Tom Adelstein writes: "I co-authored a book called Exploring the JDS Linux Desktop. Before we began drafting the outline, we made several visits with the directors of that project. We practically lived with Sun people for nine months. We organized a community, put up a web site, haunted the Sun JDS forum providing free support for people who bought the product.

"We put together a team of Linux veterans, researched the market, brought qualified enterprise prospects to the table, did a white paper for their sales group, recruited Linux engineers to work on the beta, etc. The director of engineering for JDS kept asking us to build backports for them. So, we built approximately 100 RPMS for their version of Linux and made them downloadable on our community web site. "

To help defer Tom's and his team's expenses and pay developers, the director of engineering offered to contract with them for a number of initatives including building a JDS 3 LiveCD. But, they never saw a statement of work. Sun didn't even keep their promise to purchase and ship the book Tom and Sam Hiser wrote for Sun's employees and/or customers.



The New Sun



For a couple of years, the media had a feeding frenzy with Sun. We didn't see many kind words in the press about the once dominant server maker. Questions arose like: "What kind of a company offers a product and doesn't support it?" or "How do they claim to have the first alternative to Windows in fifteen years while their President routinely criticizes Linux, the GPL, open-source, Linux fanatics?" or How about the times he fired the developers working on the Linux project and moved the remainder to the OpenSolaris project?"
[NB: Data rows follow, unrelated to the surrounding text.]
Gene lists read by software from the paper's tables and supplementary files (Rummagene). Names were converted to human gene symbols, whatever the organism studied; row order is not kept.

Genes (19): RPL29, DAP3, AKAP8, PGAM5, SNRPN, ERH, CPSF1, MIA3, LSM14A, LSM12, CHERP, KHDRBS1, SNRPD3, RPS15A, ALYREF, NACA, HNRNPCL1, SLC25A3, DIDO1
Column: 705_2024_Article_6172.nxml-Table_1-Gene; 705_2024_6172_MOESM4_ESM.docx-0-Genes

Genes (52): ALYREF, RBM26, RPS16, CAPRIN1, RPS18, PABPC4, RPS6, EWSR1, RPS20, RPS14, MRE11, USP10, WDR77, NUCLEOLIN, IGF2BP3, KHSRP, RPS11, RPS3A, LARP1, RPS25, RPL8, ATXN2L, XRN2, RAD50, PRMT5, HSPD1, G3BP2, SNRPD2, NUFIP2, DHX9, UBAP2L, TUBA1B, YBX1, RPS13, DDX17, SNRPD1, RPS8, PRRC2C, FXR1, ANKZF1, RPL30, RPLP1, RPS19, PCBP2, SFPQ, RPS5, PABPC1, OTUD4, FOCAD, HNRNPH1, RPS3, DHX30
Column: 705_2024_6172_MOESM3_ESM.xlsx-Tabelle1-T_Gene_names

Paper: PMC11549202
Paper: PMC12631394
Source: Rummagene, which extracts columns of genes from supplementary tables. Genes are given as human symbols even where the study used another organism, and not in the table's order.

Column: fimmu-16-1653350.nxml-Table_2-Antigen
Genes (5): IL3RA, CD7, CD19, KLRK1, FLT3
Paper: PMC12515217
Gene lists read by software from the paper's tables and supplementary files (Rummagene). Names were converted to human gene symbols, whatever the organism studied; row order is not kept.

Column: 13258_2025_Article_1664.nxml-Table_1-Sequence_type
Genes (12): CTSB, F2RL2, ID1, MUC1, NR4A2, PRDM1, RANBP1, RCC2, SCD, SLCO4C1, WNT7B, ZNF704

Column: 13258_2025_1664_MOESM2_ESM.xlsx-Sheet1-Unnamed_1
Paper: PMC5832860
Source: Rummagene, which extracts columns of genes from supplementary tables. Genes are given as human symbols even where the study used another organism, and not in the table's order.

Column: 41467_2018_3214_MOESM8_ESM.xls-Sheet1-Supplementary_Data_6_Libraries_of_transcription_factors_used_in_previous_publications_to_convert_a_starting_cell_population_to_HSPCs
Caption: lineage potential and engraftment in immunodeficient mice24. More recently, we used a library of 2**6**  Supplementary Data 6
Genes (9): ERG HLF HOXA10 HOXA5 HOXA9 KLF4 MYB RORA SOX4

Column: 41467_2018_3214_MOESM8_ESM.xls-Sheet1-Unnamed_1
Caption: lineage potential and engraftment in immunodeficient mice24. More recently, we used a library of 2**6**  Supplementary Data 6
Genes (26): BCL11A DACH1 ERG FOSB GATA2 GFI1 HLF HOXA10 HOXA5 HOXA9 IRF2 KLF4 LCOR MAFF MECOM MEIS1 MYB NRIP1 RORA RUNX1 SIX5 SOX4 SPI1 SSBP2 TGIF2 ZKSCAN1

Column: 41467_2018_3214_MOESM8_ESM.xls-Sheet1-Unnamed_4
Caption: lineage potential and engraftment in immunodeficient mice24. More recently, we used a library of 2**6**  Supplementary Data 6
Genes (11): ERG GATA2 GFI1B HHEX HLF HOXA10 MEIS1 NKX2-3 NRIP1 PBX1 SSBP2
Source: Rummagene, which extracts columns of genes from supplementary tables. Genes are given as human symbols even where the study used another organism, and not in the table's order.

Genes (8): APOA4 APOC3 CPT1B FABP1 FABP7 FADS2 SAA2 SORBS1
Column: 12866_2026_5471_MOESM1_ESM.docx-1-Gene_name

Paper: PMC13729671
Column: JVI.00714-19-sd002.xlsx-Sheet1-Unnamed_0
Caption: Supplemental file 4
Genes (422): NAA15, NUAK2, RPL3, AP3S1, ERCC6, SMARCD2, DHX40, RBBP4, STING1, RASSF3, HIVEP1, RAP1B, HSPA8, RPS8, PNRC1, SEC24C, TAGLN2, SPRYD3, ERGIC1, JUP, IL17RA, COPS5, KLF6, BIRC2, MYLIP, PSME4, INSIG2, KIAA0232, RPL31, TIPARP, ELF3, OASL, NLRC5, UBQLN1, GAS7, ITSN2, ACOT9, MANBA, RHOA, EIF5, HSPA2, YIPF4, USP34, RBM17, IDH2, EDN2, DENND2D, MARCKSL1, EIF5A2, PRELID3B, FADS2, WAC, DENND3, CNOT9, CDON, COPS3, H3-3B, PRDX1, CLIC2, PLEKHA7, LPP, ZFAND5, PKD1, FYCO1, UCK2, HNRNPA1, POSTN, PTPN21, CDC42SE1, HERPUD1, NDUFB10, NAV2, FBXW7, SLITRK2, ETS2, VPS13D, ARFGEF3, MPDZ, KLHL25, DAPK3, RPS25, POLR1A, CDH17, ROCK1, CPAMD8, KIDINS220, CHGB, YIPF3, MDK, NMRK2, XPO7, SERINC2, UBTF, NUFIP2, UBE2J2, TTC3, TPM4, C12orf57, SNX14, AEBP1, NAA25, FAM20C, GATAD2B, RAB7B, ST3GAL6, KIF4A, MYH15, NIPAL3, MT-ND1, RPL35, PCDH9, NR4A3, PTTG1IP, ABTB2, ATP6V1D, TBC1D9, ABCA1, ITGB6, NR1D2, DMXL1, CKB, TOR4A, CNPY3, INTS1, ARPC5, OSBPL5, RPL15, CDCA4, DLL1, ARHGAP17, PKD2, USP19, FOXS1, SLC25A5, IFNB1, DDX20, YWHAG, YBX1, ELF1, IFITM3, TRAFD1, TAOK3, SULF2, CNN2, MT-ND6, SHROOM1, PRICKLE1, LAMA5, IVNS1ABP, KRT14, IER5, CD274, SCAF11, MAP3K5, ADAMTSL2, DENND4A, RB1CC1, CSRP1, FNDC3B, BTBD9, ARSI, LMNB2, PLEKHG1, ARHGDIA, TPT1, UBE2J1, SFXN1, SARAF, MED14, PA2G4, RBM39, RPS3A, MTSS2, MT-CO1, TNFSF15, ISL2, EPG5, IL6, CFL2, TNFAIP3, SYNC, RPL37, ANGPTL4, PPP1R9B, ZSWIM8, ARPC1A, ITGA2, LAMC2, NPC1, HSPBP1, MMP11, LAMB1, ACTA2, C1R, THOC5, HSP90AA1, HAS2, TNIP1, USP53, IL13RA1, SCAMP2, RRAGD, PPFIA1, SOAT1, TACC1, NFYC, MYC, KLHL21, TBC1D10A, RGL1, DSP, CFLAR, GIT1, CCND1, UBE2D2, GALNT1, PELI1, SIPA1L1, ATN1, GAPVD1, FKBP3, HECTD4, PRELP, NFKBIZ, SPECC1, RPL38, COX4I1, FAT1, N4BP2, ZBTB17, PKHD1, SMC6, DKC1, SLC35E3, ETFA, EPHA2, TAX1BP3, ZBTB11, SLC6A8, ABCF3, REL, SSH1, TSC22D1, ARFGEF2, RPL21, PRKCB, RNF20, MARCHF6, SETBP1, C3orf52, CSNK2A2, TMBIM1, GJC1, NOL11, PSMB2, RACK1, KLHL18, MAPRE1, FABP7, PHF11, TUBB2B, PLPP2, TRAF3, CH25H, ADRM1, PIK3CA, DBN1, TUBA4B, ZBTB20, SOCS1, MXI1, ARHGAP29, MICAL2, MPP1, UBE3B, BRD8, PNPLA2, RPS17, RAB5B, RNF121, BAG3, ENAH, TMSB4X, DARS2, ZC3H12A, IL34, KDM3B, HIVEP2, ARHGEF18, DNAJB11, HERC1, GDA, DUSP8, PRELID1, RBM6, THOC2, HSPA5, CTPS1, SDC4, IRAK2, MMD, DCLRE1A, ARL1, ARFGEF1, DNAJA4, ARF6, CLDN5, ASS1, KANSL1L, SLC41A2, FRYL, TUBB3, TPM2, TNRC18, ARRDC3, RPL22, NPLOC4, RSAD2, ADAMTS1, PACSIN3, MDN1, MSX2, AFAP1, FBXL15, LMTK2, MORF4L1, FBXW5, HIVEP3, TRPC4AP, DAB2, PIK3R2, PPM1D, TP53BP2, CALD1, RPS4X, ITGB5, CDK6, HTT, G0S2, COX7C, NRIP1, CD83, DDX3X, TOMM20, COG7, RNF213, OSBPL6, TPM1, GOLM2, RNF19B, PAWR, GLS, SGK1, VIRMA, VWA1, PPIC, RBBP8, THY1, CSPG4, EFR3B, PPP2R3A, JAK2, PPDPF, SDK2, HMGB1, RAB34, EIF1, NFE2L1, RPL36A, ANKRD28, FBXO32, CHMP3, CASKIN2, MINDY3, SLC4A11, TLCD1, CHMP7, COL3A1, SPOPL, ADNP, ATG2B, EEPD1, SNX17, PRKDC, FST, PFKFB3, ZFAND2A, PSMD3, ITM2B, SUB1, EXOC3, SIPA1L2, BTF3, SEC24A, ZNF518A, PAF1, PRKAR1A, HK2, SEC24D, CD44, HNRNPA3, MDM4, RPL14, LRRK1, LAMA3, TXNRD1, SYNCRIP, LYST, FRY, CDC42, RPL32, EP400, CCSER2, ANP32B, RC3H2, DCTN2, TRIB2, UBE2Q1, TNKS, SACS, EIF3H, IFNAR1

Sun slated the release and upgrade of version 3 of the JDS Linux project for last February 2005. They couldn't release it then because it did not work very well. Many Linux veterans bought into Sun's articulated vision of the Linux desktop and devoted time to betas and re-betas. In fact, without those Linux veterans, we wonder how Sun would have known how to fix all their development failures.



Tom's contacts at Sun told him that the company would offer two products, a JDS Linux distribution and a Solaris distribution. But when Sun finally released its OpenSolaris code, their development team started a "holy war" declaring they would destroy Linux. A few encounters on that project and Tom resigned. If you have an interest in fanatics, he'll show you some vulger, profanity laced emails he received from OpenSolaris developers.



Freedom's Just Another Word for Nothing Left to Lose



Whatever happened to Sun's 200 million seat deployment with the Chinese Standard Software Company? We thought Scott McNealy said "check" to IBM and Microsoft with a pawn. That's what he claimed about his big deal in China.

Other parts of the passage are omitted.